When you reach the line containing "6) L-Cystathionine =>" in the entries below, start writing out each line exactly, and stop after the line containing "1) 3-Phospho-D-glycerate <=>".

• _Exercise data_:
-=-=-=-=-

Reaction sequence 7
1) L-Methionine => S-Adenosyl-L-methionine. Orthophosphate + Diphosphate + S-Adenosyl-L-methionine <=> ATP + L-Methionine + H2O (R00177, EC 2.5.1.6). Catalysed by S-adenosylmethionine synthetase: metK (LK429_03970).
2) S-Adenosyl-L-methionine => S-Adenosyl-L-homocysteine. Reaction R10404. No gene of this genome is placed on this step.
3) S-Adenosyl-L-homocysteine => S-Ribosyl-L-homocysteine. S-Adenosyl-L-homocysteine + H2O <=> S-Ribosyl-L-homocysteine + Adenine (R00194, EC 3.2.2.9). Catalysed by adenosylhomocysteine nucleosidase: LK429_13070.
4) S-Ribosyl-L-homocysteine => L-Homocysteine. S-Ribosyl-L-homocysteine <=> (S)-4,5-Dihydroxypentane-2,3-dione + L-Homocysteine (R01291, EC 4.4.1.21). Catalysed by S-ribosylhomocysteine lyase: LK429_13075.
5) L-Homocysteine => L-Cystathionine. Reaction R10305. No gene of this genome is placed on this step.
6) L-Cystathionine => L-Cysteine. Reaction R01001. No gene of this genome is placed on this step.

Reaction sequence 8
1) 3-Phospho-D-glycerate <=> 3-Phosphonooxypyruvate. 3-Phospho-D-glycerate + NAD+ <=> 3-Phosphonooxypyruvate + NADH + H+ (R01513, EC 1.1.1.95). Catalysed by D-3-phosphoglycerate dehydrogenase / 2-oxoglutarate reductase: LK429_12705.
2) 3-Phosphonooxypyruvate <=> O-Phospho-L-serine. O-Phospho-L-serine + 2-Oxoglutarate <=> 3-Phosphonooxypyruvate + L-Glutamate (R04173, EC 2.6.1.52). Catalysed by phosphoserine aminotransferase: serC (LK429_12710).
3) O-Phospho-L-serine => L-Serine. Reaction R00582. No gene of this genome is placed on this step.

Reaction sequence 9
1) D-Ribulose 5-phosphate + Formaldehyde <=> D-arabino-Hex-3-ulose 6-phosphate. Reaction R05338. No gene of this genome is placed on this step.
2) D-arabino-Hex-3-ulose 6-phosphate <=> D-Fructose 6-phosphate. Reaction R05339. No gene of this genome is placed on this step.
3) D-Fructose 6-phosphate <=> D-Fructose 1,6-bisphosphate. ATP + D-Fructose 6-phosphate <=> ADP + D-Fructose 1,6-bisphosphate (R00756, EC 2.7.1.11). Catalysed by 6-phosphofructokinase 1: pfkA (LK429_12865).
4) D-Fructose 1,6-bisphosphate <=> D-Glyceraldehyde 3-phosphate. D-Fructose 1,6-bisphosphate <=> Glycerone phosphate + D-Glyceraldehyde 3-phosphate (R01068, EC 4.1.2.13). Catalysed by fructose-bisphosphate aldolase, class II: LK429_06850.

Further reactions
  3-Methyl-2-oxobutanoic acid <=> L-Valine. L-Valine + 2-Oxoglutarate <=> 3-Methyl-2-oxobutanoic acid + L-Glutamate (R01214, EC 2.6.1.42). Catalysed by branched-chain amino acid aminotransferase: LK429_00860.
  (S)-3-Methyl-2-oxopentanoic acid <=> L-Isoleucine. L-Isoleucine + 2-Oxoglutarate <=> (S)-3-Methyl-2-oxopentanoic acid + L-Glutamate (R02199, EC 2.6.1.42). Catalysed by branched-chain amino acid aminotransferase: LK429_00860.
  2,3,4,5-Tetrahydrodipicolinate => LL-2,6-Diaminoheptanedioate. LL-2,6-Diaminoheptanedioate + 2-Oxoglutarate <=> 2,3,4,5-Tetrahydrodipicolinate + L-Glutamate + H2O (R07613, EC 2.6.1.83). Catalysed by LL-diaminopimelate aminotransferase: LK429_09435.
  Chorismate => Anthranilate. Chorismate + Ammonia <=> Anthranilate + Pyruvate + H2O (R00985, EC 4.1.3.27). Catalysed by anthranilate synthase component II: LK429_07675.
  Chorismate => Anthranilate. Chorismate + L-Glutamine <=> Anthranilate + Pyruvate + L-Glutamate (R00986, EC 4.1.3.27). Catalysed by anthranilate synthase component II: LK429_07675.
  Indoleglycerol phosphate => L-Tryptophan. L-Serine + Indoleglycerol phosphate <=> L-Tryptophan + D-Glyceraldehyde 3-phosphate + H2O (R02722, EC 4.2.1.20). Catalysed by tryptophan synthase beta chain: LK429_01880.
  Chorismate <=> Prephenate (R01715, EC 5.4.99.5). Catalysed by chorismate mutase: LK429_09440.
  Phenylpyruvate => L-Phenylalanine. L-Phenylalanine + 2-Oxoglutarate <=> Phenylpyruvate + L-Glutamate (R00694, EC 2.6.1.1, 2.6.1.9). Catalysed by aspartate aminotransferase: LK429_07460, LK429_11450; histidinol-phosphate aminotransferase: hisC (LK429_08225).
  3-(4-Hydroxyphenyl)pyruvate => L-Tyrosine. L-Tyrosine + 2-Oxoglutarate <=> 3-(4-Hydroxyphenyl)pyruvate + L-Glutamate (R00734, EC 2.6.1.1, 2.6.1.9). Catalysed by aspartate aminotransferase: LK429_07460, LK429_11450; histidinol-phosphate aminotransferase: hisC.
  D-Ribose 5-phosphate => 5-Phospho-alpha-D-ribose 1-diphosphate. ATP + D-Ribose 5-phosphate <=> AMP + 5-Phospho-alpha-D-ribose 1-diphosphate (R01049, EC 2.7.6.1). Catalysed by ribose-phosphate pyrophosphokinase: LK429_12175.
  3-(Imidazol-4-yl)-2-oxopropyl phosphate => L-Histidinol phosphate. L-Histidinol phosphate + 2-Oxoglutarate <=> 3-(Imidazol-4-yl)-2-oxopropyl phosphate + L-Glutamate (R03243, EC 2.6.1.9). Catalysed by histidinol-phosphate aminotransferase: hisC.
  Pyruvate => Oxaloacetate. ATP + Pyruvate + HCO3- <=> ADP + Orthophosphate + Oxaloacetate (R00344, EC 6.4.1.1). Catalysed by pyruvate carboxylase subunit B: LK429_01860.
  L-Aspartate <=> Oxaloacetate. L-Aspartate + 2-Oxoglutarate <=> Oxaloacetate + L-Glutamate (R00355, EC 2.6.1.1). Catalysed by aspartate aminotransferase: LK429_07460, LK429_11450.
  L-Aspartate => L-Asparagine. ATP + L-Aspartate + Ammonia <=> AMP + Diphosphate + L-Asparagine (R00483, EC 6.3.1.1). Catalysed by aspartate--ammonia ligase: asnA (LK429_01585).
  L-Glutamate => L-Glutamine. ATP + L-Glutamate + Ammonia <=> ADP + Orthophosphate + L-Glutamine (R00253, EC 6.3.1.2). Catalysed by glutamine synthetase: LK429_04580.
  Glycine <=> L-Serine. 5,10-Methylenetetrahydrofolate + Glycine + H2O <=> Tetrahydrofolate + L-Serine (R00945, EC 2.1.2.1). Catalysed by glycine hydroxymethyltransferase: LK429_11860.
  L-Serine => Pyruvate. L-Serine <=> Pyruvate + Ammonia (R00220, EC 4.3.1.17). Catalysed by L-serine dehydratase: LK429_12005.
  O-Phospho-L-serine => L-Cysteine. O-Phospho-L-serine + Hydrogen sulfide <=> L-Cysteine + Orthophosphate (R07274, EC 2.5.1.47). Catalysed by cysteine synthase: cysK.
  L-Leucine <=> 4-Methyl-2-oxopentanoate. L-Leucine + 2-Oxoglutarate <=> 4-Methyl-2-oxopentanoate + L-Glutamate (R01090, EC 2.6.1.42). Catalysed by branched-chain amino acid aminotransferase: LK429_00860.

-=-=-=-=-

• _Result of the exercise_:
6) L-Cystathionine => L-Cysteine. Reaction R01001. No gene of this genome is placed on this step.

Reaction sequence 8
1) 3-Phospho-D-glycerate <=> 3-Phosphonooxypyruvate. 3-Phospho-D-glycerate + NAD+ <=> 3-Phosphonooxypyruvate + NADH + H+ (R01513, EC 1.1.1.95). Catalysed by D-3-phosphoglycerate dehydrogenase / 2-oxoglutarate reductase: LK429_12705.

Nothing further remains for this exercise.